Золотой Дождь | страница 38



– Сволочь… – сказал красноносый верзиле Усачеву, подонку в 1 м 85 см роста. – В стране голод, холод… В городах дети мерзнут… Так ты за народ болеешь?.. С-сволочь!..

Он закашлялся и зашелся в кашле. Вот и вступили в мирную жизнь. Между прочим, я когда-то, давным-давно, в незапамятные времена, хотел стать художником и писать «а-ля прима». Мы забыли, что воинская команда – это не стадо, а коллектив. А у коллектива должна быть совесть.

Парнишка перестал кашлять, подошел к Усачеву, ударил его с размаху в грудь и упал. Усачев даже не шевельнулся. Он только выплюнул цигарку и шагнул к парнишке, который пытался встать, упираясь в наст голыми руками.

Ну, тут мы опомнились и кинулись на Усачева, чтобы хоть как-нибудь размочить невыносимое чувство позора. Ему дали подножку, сбили на землю, и тридцать человек пытались достать его кулаками. Потом Усачев уехал.

Еще сутки мы перетаскивали недобранные дрова. Потом сели в грузовик. На обратном пути нас болтало в машине и чуть не выбрасывало за борт на ухабах, потому что мы стояли каждый поврозь, сунув руки в рукава ватников.

Приближалась деревня с ее добротой к нашей молодости, с ее теплом, с ее поклонением нашей военной удали.


ЗОЛОТОЙ ДОЖДЬ.

Когда я вспоминаю о том времени, основное мое чувство – раздражение. Метался я очень. Все было непонятно, хотя цель у меня была – художество. Да не просто картинки, а великая живопись. Я еще не задумывался над тем, зачем вообще живопись. Это пришло много позднее, когда я спросил себя: а зачем их вообще писать, картинки-то? Этот вопрос передо мной еще не стоял. Задача была самая скромная – научиться писать, как великие мастера, люди, чьи картины висели в музеях. Я их тогда не делил ни на школы, ни на течения, ни на эпохи. Мне было все равно: Александр Иванов или Суриков, Леонардо или Ван-Гог. А если совсем честно, то мне нравились вообще все картины.

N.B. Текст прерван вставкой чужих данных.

Pathway figure: Main EPO signaling pathways
Paper: Erythropoietin for the Treatment of Subarachnoid Hemorrhage: A Feasible Ingredient for a Successful Medical Recipe. Giovanni Grasso, et al. Mol Med. 2015;21(1):979-987. PMC4818256, F1
Automatic matches of the figure's words to Homo sapiens gene names (unchecked): NOS3, SGCB, DYM, ARHGEF12, GSTM1

Caption: Main EPO signaling pathways. Following the EPO binding with the complex EPO receptor (EPOR) and β common receptor (βCR), Janus tyrosine kinase 2 (JAK2) is activated. At this time, a secondary signaling pathway involves mitogen-activated protein kinase (MAPK), phosphatidylinositol 3-kinase (PI3K) and nuclear factor-κB (NF-κB). Signal transduction and activator of transcription 5 (STAT5) can also be triggered. These processes allow an increase in antiapoptotic proteins of the B-cell leukemia/lymphoma (BCL) family. Some of the pathways act directly, while others indirectly by inhibiting the activity of a group of enzymes called caspases. These are key mediators of apoptosis and are responsible for the degradation of antiapoptotic proteins. EPO also inhibits glycogen synthase kinase 3β (GSK3β), which, in turn, prevents the mitochondrial permeability transition pore, a key factor of cell death, through caspase activation. Finally, EPO modulates the activity of calcium channels through phospholipase C (PLC), thus reducing the release of excitatory neurotransmitters and increasing the production of nitric oxide (NO). Moreover, recent studies reported that EPO promotes neovascularization through an Akt-dependent activation of eNOS in endothelial progenitor cells. The recognized ability of EPO to activate protein kinase B (Akt) and subsequent phosphorylation of eNOS in endothelial cells suggests that increased formation of NO could be an important mechanism underlying the therapeutic effect of EPO.
  S-Adenosyl-L-methionine + Phosphatidyl-N-methylethanolamine <=> this compound + Phosphatidyl-N-dimethylethanolamine (R03424, EC 2.1.1.16, 2.1.1.71)
  S-Adenosyl-L-methionine + 3,7-Di-O-methylquercetin <=> this compound + 3,7,4'-Tri-O-methylquercetin (R03456, EC 2.1.1.83)
  S-Adenosyl-L-methionine + Loganate <=> this compound + Loganin (R03554, EC 2.1.1.50)
  S-Adenosyl-L-methionine + Apigenin <=> this compound + Acacetin (R03571, EC 2.1.1.75)
  S-Adenosyl-L-methionine + Luteolin <=> this compound + Chrysoeriol (R03587, EC 2.1.1.42)
  S-Adenosyl-L-methionine + Licodione <=> this compound + 2'-O-Methyllicodione (R03623, EC 2.1.1.65)
  S-Adenosyl-L-methionine + O-Demethylpuromycin <=> this compound + Puromycin (R03633, EC 2.1.1.38)
  S-Adenosyl-L-methionine + Thiopurine <=> this compound + 6-Methylmercaptopurine (R03701, EC 2.1.1.67)
  S-Adenosyl-L-methionine + Columbamine <=> this compound + Palmatine (R03721, EC 2.1.1.118)
  Desmosterol + S-Adenosyl-L-methionine <=> 24-Methylenecholesterol + this compound (R03725)
  S-Adenosyl-L-methionine + Isoorientin <=> this compound + Isoscoparine (R03731, EC 2.1.1.78)
  S-Adenosyl-L-methionine + 2-Iodophenol <=> this compound + 2-Iodophenol methyl ether (R03746, EC 2.1.1.26)
  S-Adenosyl-L-methionine + m7G(5')pppAm-mRNA <=> this compound + m7G(5')pppm6Am-mRNA (R03788, EC 2.1.1.62)
  S-Adenosyl-L-methionine + G(5')pppPur-mRNA + H+ <=> this compound + m7G(5')pppR-mRNA (R03805, EC 2.1.1.56)
  S-Adenosyl-L-methionine + 3'-Hydroxy-N-methyl-(S)-coclaurine <=> this compound + (S)-Reticuline + H+ (R03832, EC 2.1.1.116)
  S-Adenosyl-L-methionine + (S)-Scoulerine <=> this compound + Isocorypalmine (R03835, EC 2.1.1.117)
  Protein lysine + S-Adenosyl-L-methionine <=> Protein N6-methyl-L-lysine + this compound (R03875, EC 2.1.1.354, 2.1.1.355)
  S-Adenosyl-L-methionine + m7G(5')pppR-mRNA <=> this compound + m7G(5')pppRm-mRNA (R03922, EC 2.1.1.57)
  S-Adenosyl-L-methionine + 6-Hydroxymellein <=> this compound + 6-Methoxymellein (R03934, EC 2.1.1.108)
  S-Adenosyl-L-methionine + Histone-L-lysine <=> this compound + Histone N6-methyl-L-lysine (R03938)
  N-Methyltyramine + S-Adenosyl-L-methionine <=> Hordenine + this compound (R03943, EC 2.1.1.-)
  S-Adenosyl-L-methionine + Precorrin 2 <=> this compound + Precorrin 3A + H+ (R03948, EC 2.1.1.130)
  2 S-Adenosyl-L-methionine + Uroporphyrin III <=> 2 this compound + Sirohydrochlorin (R03950, EC 2.1.1.107)
  Xanthurenic acid + S-Adenosyl-L-methionine <=> 8-Methoxykynurenate + this compound (R03955, EC 2.1.1.-)
  S-Adenosyl-L-methionine + 16-Methoxy-2,3-dihydro-3-hydroxytabersonine <=> this compound + Desacetoxyvindoline (R04013, EC 2.1.1.99)
  S-Adenosyl-L-methionine + Phenylethanolamine <=> this compound + N-Methylphenylethanolamine (R04033, EC 2.1.1.28)
  S-Adenosyl-L-methionine + Calmodulin L-lysine <=> this compound + Calmodulin N6-methyl-L-lysine (R04062, EC 2.1.1.60)
  S-Adenosyl-L-methionine + Isocorypalmine <=> this compound + Tetrahydropalmatine (R04077, EC 2.1.1.89)
  S-Adenosyl-L-methionine + Cytochrome c L-lysine <=> this compound + Cytochrome c N6-methyl-L-lysine (R04145, EC 2.1.1.59)
  S-Adenosyl-L-methionine + (E)-2-Methylpropanal oxime <=> this compound + 2-Methylpropanal O-methyloxime (R04169, EC 2.1.1.91)
  S-Adenosyl-L-methionine + Protein L-isoaspartate <=> this compound + Protein L-isoaspartate methyl ester (R04190, EC 2.1.1.77)
  S-Adenosyl-L-methionine + Magnesium protoporphyrin <=> this compound + Magnesium protoporphyrin monomethyl ester (R04237, EC 2.1.1.11)
  S-Adenosyl-L-methionine + Dopamine <=> this compound + 3-Methoxytyramine (R04301, EC 2.1.1.6)
  S-Adenosyl-L-methionine + Glucuronoxylan D-glucuronate <=> this compound + Glucuronoxylan 4-O-methyl-D-glucuronate (R04332, EC 2.1.1.112)
  S-Adenosyl-L-methionine + 1,4-alpha-D-Glucooligosaccharide <=> this compound + Oligosaccharide containing 6-methyl-D-glucose units (R04396, EC 2.1.1.18)
  S-Adenosyl-L-methionine + Gossypetin <=> this compound + Corniculatusin (R04398, EC 2.1.1.88)
  S-Adenosyl-L-methionine + N-Benzoyl-4-hydroxyanthranilate <=> this compound + N-Benzoyl-4-methoxyanthranilate (R04421, EC 2.1.1.105)
  S-Adenosyl-L-methionine + Zymosterol <=> this compound + Fecosterol (R04427, EC 2.1.1.41)
  S-Adenosyl-L-methionine + N,N-Dimethylhistidine <=> this compound + Hercynine (R04436, EC 2.1.1.44)
  S-Adenosyl-L-methionine + Peptide 2-(3-carboxy-3-aminopropyl)-L-histidine <=> this compound + Peptide 2-[3-carboxy-3-(methylammonio)propyl]-L-histidine (R04481, EC 2.1.1.98)
  S-Adenosyl-L-methionine + Protein C-terminal S-farnesyl-L-cysteine <=> this compound + Protein C-terminal S-farnesyl-L-cysteine methyl ester (R04496, EC 2.1.1.100)
  S-Adenosyl-L-methionine + Tomentin <=> this compound + Chrysosplenol D + H+ (R04505, EC 2.1.1.84)
  Stylopine + S-Adenosyl-L-methionine <=> (S)-cis-N-Methylstylopine + this compound (R04691, EC 2.1.1.122)
  S-Adenosyl-L-methionine + (S)-Coclaurine <=> this compound + (S)-N-Methylcoclaurine + H+ (R04692, EC 2.1.1.115, 2.1.1.140)
  S-Adenosyl-L-methionine + 12-Hydroxydihydrochelirubine <=> this compound + Dihydromacarpine + H+ (R04705, EC 2.1.1.120)
  S-Adenosyl-L-methionine + 10-Hydroxydihydrosanguinarine <=> this compound + Dihydrochelirubine + H+ (R04707, EC 2.1.1.119)
  S-Adenosyl-L-methionine + 3-Hexaprenyl-4,5-dihydroxybenzoate <=> this compound + 3-Hexaprenyl-4-hydroxy-5-methoxybenzoate + H+ (R04711, EC 2.1.1.114)
  S-Adenosyl-L-methionine + (R,S)-Tetrahydrobenzylisoquinoline <=> this compound + N-Methyl-(R,S)-tetrahydrobenzylisoquinoline + H+ (R04713, EC 2.1.1.115)
  S-Adenosyl-L-methionine + 6-O-Methylnorlaudanosoline <=> this compound + Nororientaline + H+ (R04714, EC 2.1.1.121)
  S-Adenosyl-L-methionine + Tetrahydropapaveroline <=> this compound + 6-O-Methylnorlaudanosoline + H+ (R04715, EC 2.1.1.128)
  S-Adenosyl-L-methionine + (S)-Tetrahydroprotoberberine <=> this compound + (S)-cis-N-Methyl-7,8,13,14-tetrahydroprotoberberine (R04716, EC 2.1.1.122)
  S-Adenosyl-L-methionine + [Cytochrome c] methionine <=> this compound + [Cytochrome c] S-methylmethionine (R04717, EC 2.1.1.123)
  S-Adenosyl-L-methionine + Histone L-arginine <=> this compound + Histone N(omega)-methyl-L-arginine (R04718)
  S-Adenosyl-L-methionine + [Myeline basic protein] L-arginine <=> this compound + [Myeline basic protein] N(omega)-methyl-L-arginine (R04719)
  2-Hydroxyestrone + S-Adenosyl-L-methionine <=> 2-Methoxyestrone + this compound (R04762, EC 2.1.1.6)
  Desmosterol + S-Adenosyl-L-methionine <=> Ergosta-5,7,22,24(28)-tetraen-3beta-ol + this compound (R04763)
  2-Hydroxyestradiol + S-Adenosyl-L-methionine <=> 2-Methoxy-17beta-estradiol + this compound (R04764, EC 2.1.1.6)
  S-Adenosyl-L-methionine + L-Selenomethionine <=> this compound + Se-Methylselenomethionine (R04772, EC 2.1.1.12)
  S-Adenosyl-L-methionine + DNA cytosine <=> this compound + 5-Methylcytosine in DNA (R04858, EC 2.1.1.37)
  S-Adenosyl-L-methionine + Protein N6-methyl-L-lysine <=> this compound + Protein N6,N6-dimethyl-L-lysine (R04866, EC 2.1.1.354, 2.1.1.355)
  S-Adenosyl-L-methionine + Protein N6,N6-dimethyl-L-lysine <=> this compound + Protein N6,N6,N6-trimethyl-L-lysine (R04867, EC 2.1.1.354, 2.1.1.355)
  S-Adenosyl-L-methionine + 3,4-Dihydroxyphenylethyleneglycol <=> this compound + 3-Methoxy-4-hydroxyphenylethyleneglycol (R04881, EC 2.1.1.6)
  S-Adenosyl-L-methionine + 3,4-Dihydroxymandelate <=> this compound + 3-Methoxy-4-hydroxymandelate (R04887, EC 2.1.1.6)
  S-Adenosyl-L-methionine + 5-Hydroxyindoleacetate <=> this compound + 5-Methoxyindoleacetate (R04905, EC 2.1.1.4)
  L-Selenocysteine + S-Adenosyl-L-methionine <=> Se-Methyl-L-selenocysteine + this compound (R04931, EC 2.1.1.9)
  2-Hexaprenyl-6-hydroxyphenol + S-Adenosyl-L-methionine <=> 2-Hexaprenyl-6-methoxyphenol + this compound (R04981, EC 2.1.1.-)
  2-Octaprenyl-6-hydroxyphenol + S-Adenosyl-L-methionine <=> 2-Octaprenyl-6-methoxyphenol + this compound (R04988, EC 2.1.1.222)
  Demethylphylloquinol + S-Adenosyl-L-methionine <=> Phylloquinol + this compound (R04994, EC 2.1.1.329)
  S-Adenosyl-L-methionine + Kaempferol <=> this compound + 3-Methoxyapigenin (R05035, EC 2.1.1.76)
  2,5-Diamino-6-(5'-triphosphoryl-3',4'-trihydroxy-2'-oxopentyl)-amino-4-oxopyrimidine + 2 S-Adenosyl-L-methionine <=> 6-(3'-Triphosphoryl-1'-methylglyceryl)-7-methyl-7,8-dihydrobiopterin + 2 this compound + H2O (R05122)
  S-Adenosyl-L-methionine + (S)-Norcoclaurine <=> this compound + (S)-Coclaurine (R05123, EC 2.1.1.128)
  2 S-Adenosyl-L-methionine + Precorrin 6Y <=> 2 this compound + Precorrin 8X + CO2 (R05149, EC 2.1.1.132)
  S-Adenosyl-L-methionine + (R,S)-Norcoclaurine <=> this compound + (R,S)-Coclaurine (R05162, EC 2.1.1.128)
  3 S-Adenosyl-L-methionine + [Ribulose-1,5-bisphosphate carboxylase]-L-lysine + H+ <=> 3 this compound + [Ribulose-1,5-bisphosphate carboxylase]-N6,N6,N6-trimethyl-L-lysine (R05179, EC 2.1.1.127)
  S-Adenosyl-L-methionine + Precorrin 3B <=> this compound + Precorrin 4 (R05180, EC 2.1.1.131)
  S-Adenosyl-L-methionine + Precorrin 4 <=> this compound + Precorrin 5 (R05181, EC 2.1.1.133)
  2 S-Adenosyl-L-methionine + 2 [Methionine synthase]-cob(II)alamin + NADPH + H+ <=> 2 [Methionine synthase]-methylcob(III)alamin + 2 this compound + NADP+ (R05182, EC 1.16.1.8)
  S-Adenosyl-L-methionine + (S)-Norreticuline <=> this compound + (S)-Reticuline (R05211, EC 2.1.1.115)
  S-Adenosyl-L-methionine + (S)-6-O-Methylnorlaudanosoline <=> this compound + (S)-Norreticuline (R05212, EC 2.1.1.116)
  S-Adenosyl-L-methionine + (S)-6-O-Methylnorlaudanosoline <=> this compound + (S)-Nororientaline (R05213, EC 2.1.1.121)
  S-Adenosyl-L-methionine + (S)-Norlaudanosoline <=> this compound + (S)-6-O-Methylnorlaudanosoline (R05214, EC 2.1.1.128)
  S-Adenosyl-L-methionine + (R)-Norreticuline <=> this compound + (R)-Reticuline (R05216, EC 2.1.1.115)
  Precorrin 6X + Acetate + this compound <=> Precorrin 5 + S-Adenosyl-L-methionine + H2O (R05219, EC 2.1.1.152)
  Cephamycin C + this compound <=> 7a-Hydroxy-O-carbamoyl-deacetylcephalosporin C + S-Adenosyl-L-methionine (R05303)
  S-Adenosyl-L-methionine + 3-O-Methylquercetin <=> this compound + 3,7-Di-O-methylquercetin (R05323, EC 2.1.1.82)
  S-Adenosyl-L-methionine + Erythromycin C <=> this compound + Erythromycin (R05520, EC 2.1.1.254)
# Rezpegaldesleukin (USAN)
KEGG drug D12328

## Properties
Type: Peptide
Sequence: PTSSSTKKTQ LQLEHLLLDL QMILNGINNY KNPKLTRMLT FKFYMPKKAT ELKHLQCLEE ELKPLEEVLN LAQSKNFHLR PRDLISNINV IVLELKGSET TFMCEYADET ATIVEFLNRW ITFSQSIIST LT (Disulfide bridge: 57-104)

## Efficacy
Autoimmune disease treatment

## Targets
IL2RA (CD25)
IL2RB (CD122)
IL2RG (CD132)

## Pathways of the targets
Cytokine-cytokine receptor interaction (hsa04060)
JAK-STAT signaling pathway (hsa04630)

## Classification
Target-based classification of drugs > Cytokines and receptors > Cytokine receptors > Interleukin receptors > IL2RA (CD25)
Target-based classification of drugs > Cytokines and receptors > Cytokine receptors > Interleukin receptors > IL2RB (CD122)
Target-based classification of drugs > Cytokines and receptors > Cytokine receptors > Interleukin receptors > IL2RG (CD132)

## Comment
human recombinant interleukin-2 product
Treatment of autoimmune diseases

## Cross-references
CAS: 2641686-76-0
PubChem: 497620741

Нужно только, чтобы они были. И еще чтобы они висели в музеях. Разумелось, что все картины в музеях написаны великими мастерами. А если еще честнее – мне нравилось все, что написано красками, даже кинорекламы.



Спрашивается, чего же метаться, если нравится любая живопись, ведь метания предполагают отсутствие ясности. Дело в том, что я обнаружил в себе странное качество – метаться, когда все хорошо, и твердо стоять на ногах, когда терять нечего. Может быть, с жиру бесился? Едва ли. Мне было не до жиру. Оказалось, что человеку, который очертя голову взялся за художество, подохнуть гораздо легче, чем выжить. Искусство всерьез – это десант. Но только на войне мы знали – либо мы все погибнем, либо отвоюем ту жизнь, при которой оставшиеся в живых поведут свой личный бой на радость всем остальным. На радость остальным. Не меньше. Генерал был прав. Я вел свой личный бой – и страха не испытывал и с жиру не бесился, а существование свое поддерживал тем, что по ночам реставрировал пластилином багетные рамки и покрывал их фальшивым золотом в техникуме хлебопечения у Землянки. И завхоз в полувоенной коверкотовой форме, цыкая зубом, говорил мне, что искусство требует жертв.